== Task to complete ==
What is needed here is an exact repetition of the records below, beginning at the line that has "PRKCI ADK ELAVL1" and stopping after the line that has "Mus musculus, Enrichr".
Supplied material below:
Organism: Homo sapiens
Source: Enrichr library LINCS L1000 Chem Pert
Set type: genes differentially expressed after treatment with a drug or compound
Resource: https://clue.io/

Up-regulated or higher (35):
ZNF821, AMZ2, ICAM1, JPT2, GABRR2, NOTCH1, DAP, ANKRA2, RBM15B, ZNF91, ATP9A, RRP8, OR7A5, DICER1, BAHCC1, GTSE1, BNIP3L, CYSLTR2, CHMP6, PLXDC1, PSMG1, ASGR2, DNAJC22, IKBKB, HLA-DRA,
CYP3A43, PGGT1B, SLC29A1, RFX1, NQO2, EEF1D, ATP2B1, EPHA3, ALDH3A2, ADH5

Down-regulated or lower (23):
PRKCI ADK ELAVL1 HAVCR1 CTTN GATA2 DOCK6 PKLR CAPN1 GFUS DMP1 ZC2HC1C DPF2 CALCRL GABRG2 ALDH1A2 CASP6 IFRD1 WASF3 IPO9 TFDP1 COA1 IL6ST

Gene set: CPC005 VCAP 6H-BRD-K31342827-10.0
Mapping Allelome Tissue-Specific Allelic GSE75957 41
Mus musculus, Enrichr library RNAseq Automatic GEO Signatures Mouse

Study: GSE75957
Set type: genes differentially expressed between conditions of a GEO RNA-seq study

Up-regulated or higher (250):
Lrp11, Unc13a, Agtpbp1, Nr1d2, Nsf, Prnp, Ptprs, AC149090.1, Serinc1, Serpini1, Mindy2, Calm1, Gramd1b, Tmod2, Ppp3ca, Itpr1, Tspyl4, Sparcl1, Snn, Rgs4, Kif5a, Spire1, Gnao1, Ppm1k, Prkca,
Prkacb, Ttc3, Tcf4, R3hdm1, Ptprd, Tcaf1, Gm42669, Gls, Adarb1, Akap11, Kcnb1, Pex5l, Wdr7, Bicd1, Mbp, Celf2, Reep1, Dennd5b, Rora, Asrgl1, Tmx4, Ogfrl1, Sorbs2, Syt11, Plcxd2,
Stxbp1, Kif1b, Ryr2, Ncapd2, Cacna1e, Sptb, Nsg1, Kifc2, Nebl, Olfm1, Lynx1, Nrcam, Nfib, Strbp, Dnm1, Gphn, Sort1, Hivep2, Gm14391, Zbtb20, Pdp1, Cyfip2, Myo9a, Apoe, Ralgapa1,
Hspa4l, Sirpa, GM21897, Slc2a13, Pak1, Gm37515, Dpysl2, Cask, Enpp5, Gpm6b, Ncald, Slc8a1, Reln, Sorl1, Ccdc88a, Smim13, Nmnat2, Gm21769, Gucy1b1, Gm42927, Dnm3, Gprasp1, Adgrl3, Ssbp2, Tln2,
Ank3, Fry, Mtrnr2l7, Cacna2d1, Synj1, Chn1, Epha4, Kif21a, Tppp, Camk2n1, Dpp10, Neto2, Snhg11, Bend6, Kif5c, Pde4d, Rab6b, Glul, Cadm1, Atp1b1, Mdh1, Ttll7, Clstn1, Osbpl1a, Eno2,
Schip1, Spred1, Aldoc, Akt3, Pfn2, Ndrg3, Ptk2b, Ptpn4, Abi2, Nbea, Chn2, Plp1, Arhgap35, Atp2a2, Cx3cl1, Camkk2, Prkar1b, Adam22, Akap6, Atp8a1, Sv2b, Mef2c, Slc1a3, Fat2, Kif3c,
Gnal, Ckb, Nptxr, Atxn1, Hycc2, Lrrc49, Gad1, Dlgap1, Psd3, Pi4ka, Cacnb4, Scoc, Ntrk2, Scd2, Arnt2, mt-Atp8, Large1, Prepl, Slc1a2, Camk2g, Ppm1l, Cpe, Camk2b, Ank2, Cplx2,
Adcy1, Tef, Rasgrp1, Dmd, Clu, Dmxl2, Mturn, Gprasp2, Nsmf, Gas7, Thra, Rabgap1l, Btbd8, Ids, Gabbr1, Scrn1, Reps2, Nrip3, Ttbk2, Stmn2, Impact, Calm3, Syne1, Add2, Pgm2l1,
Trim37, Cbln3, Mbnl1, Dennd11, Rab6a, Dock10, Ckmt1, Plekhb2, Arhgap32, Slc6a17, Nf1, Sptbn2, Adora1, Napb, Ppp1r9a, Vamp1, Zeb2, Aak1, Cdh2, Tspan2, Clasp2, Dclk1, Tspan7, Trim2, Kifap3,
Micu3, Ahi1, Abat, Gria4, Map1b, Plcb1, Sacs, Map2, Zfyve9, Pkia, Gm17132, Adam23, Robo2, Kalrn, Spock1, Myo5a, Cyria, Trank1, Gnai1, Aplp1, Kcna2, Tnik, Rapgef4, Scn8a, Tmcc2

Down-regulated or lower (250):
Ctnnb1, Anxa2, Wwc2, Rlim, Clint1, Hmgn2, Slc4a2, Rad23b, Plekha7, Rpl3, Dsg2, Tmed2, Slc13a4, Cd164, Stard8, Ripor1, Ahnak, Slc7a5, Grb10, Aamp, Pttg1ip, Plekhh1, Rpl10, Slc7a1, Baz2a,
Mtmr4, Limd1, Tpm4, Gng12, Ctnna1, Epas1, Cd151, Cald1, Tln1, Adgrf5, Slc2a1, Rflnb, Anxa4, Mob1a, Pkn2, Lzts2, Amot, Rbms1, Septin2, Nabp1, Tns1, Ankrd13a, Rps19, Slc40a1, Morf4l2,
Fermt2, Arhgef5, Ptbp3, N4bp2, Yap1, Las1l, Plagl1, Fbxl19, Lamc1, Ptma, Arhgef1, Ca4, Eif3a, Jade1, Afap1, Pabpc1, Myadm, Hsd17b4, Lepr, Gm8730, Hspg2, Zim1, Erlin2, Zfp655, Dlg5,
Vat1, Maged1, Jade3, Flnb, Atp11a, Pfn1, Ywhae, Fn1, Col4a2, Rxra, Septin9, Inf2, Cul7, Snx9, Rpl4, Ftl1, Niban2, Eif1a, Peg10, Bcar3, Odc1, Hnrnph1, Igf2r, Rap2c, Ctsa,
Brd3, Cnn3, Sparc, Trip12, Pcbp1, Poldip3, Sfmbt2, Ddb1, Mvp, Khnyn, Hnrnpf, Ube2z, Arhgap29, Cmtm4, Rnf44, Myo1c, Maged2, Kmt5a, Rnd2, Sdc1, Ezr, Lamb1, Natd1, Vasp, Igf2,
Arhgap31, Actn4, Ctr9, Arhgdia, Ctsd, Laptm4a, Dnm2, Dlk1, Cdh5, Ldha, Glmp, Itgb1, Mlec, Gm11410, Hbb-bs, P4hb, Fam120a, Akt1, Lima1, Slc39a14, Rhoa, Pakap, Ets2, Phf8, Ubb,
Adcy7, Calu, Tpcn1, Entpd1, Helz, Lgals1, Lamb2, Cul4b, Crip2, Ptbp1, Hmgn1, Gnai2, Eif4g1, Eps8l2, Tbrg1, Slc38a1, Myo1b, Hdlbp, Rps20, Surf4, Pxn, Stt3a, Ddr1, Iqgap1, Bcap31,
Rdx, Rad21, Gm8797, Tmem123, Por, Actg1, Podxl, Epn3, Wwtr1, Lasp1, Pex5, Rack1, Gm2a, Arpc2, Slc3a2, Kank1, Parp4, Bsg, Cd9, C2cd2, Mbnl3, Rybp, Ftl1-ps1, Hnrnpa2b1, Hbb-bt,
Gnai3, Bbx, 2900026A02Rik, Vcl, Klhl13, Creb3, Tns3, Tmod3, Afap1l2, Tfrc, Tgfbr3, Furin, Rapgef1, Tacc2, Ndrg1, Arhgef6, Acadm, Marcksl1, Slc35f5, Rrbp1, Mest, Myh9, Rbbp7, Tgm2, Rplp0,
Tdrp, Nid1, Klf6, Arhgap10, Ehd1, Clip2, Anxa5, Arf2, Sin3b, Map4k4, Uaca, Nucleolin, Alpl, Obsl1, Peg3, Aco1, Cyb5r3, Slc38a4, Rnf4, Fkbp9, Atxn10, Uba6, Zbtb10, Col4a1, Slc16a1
End of Supplied material.
== Result of this exercise ==
PRKCI ADK ELAVL1 HAVCR1 CTTN GATA2 DOCK6 PKLR CAPN1 GFUS DMP1 ZC2HC1C DPF2 CALCRL GABRG2 ALDH1A2 CASP6 IFRD1 WASF3 IPO9 TFDP1 COA1 IL6ST

Gene set: CPC005 VCAP 6H-BRD-K31342827-10.0
Mapping Allelome Tissue-Specific Allelic GSE75957 41
Mus musculus, Enrichr library RNAseq Automatic GEO Signatures Mouse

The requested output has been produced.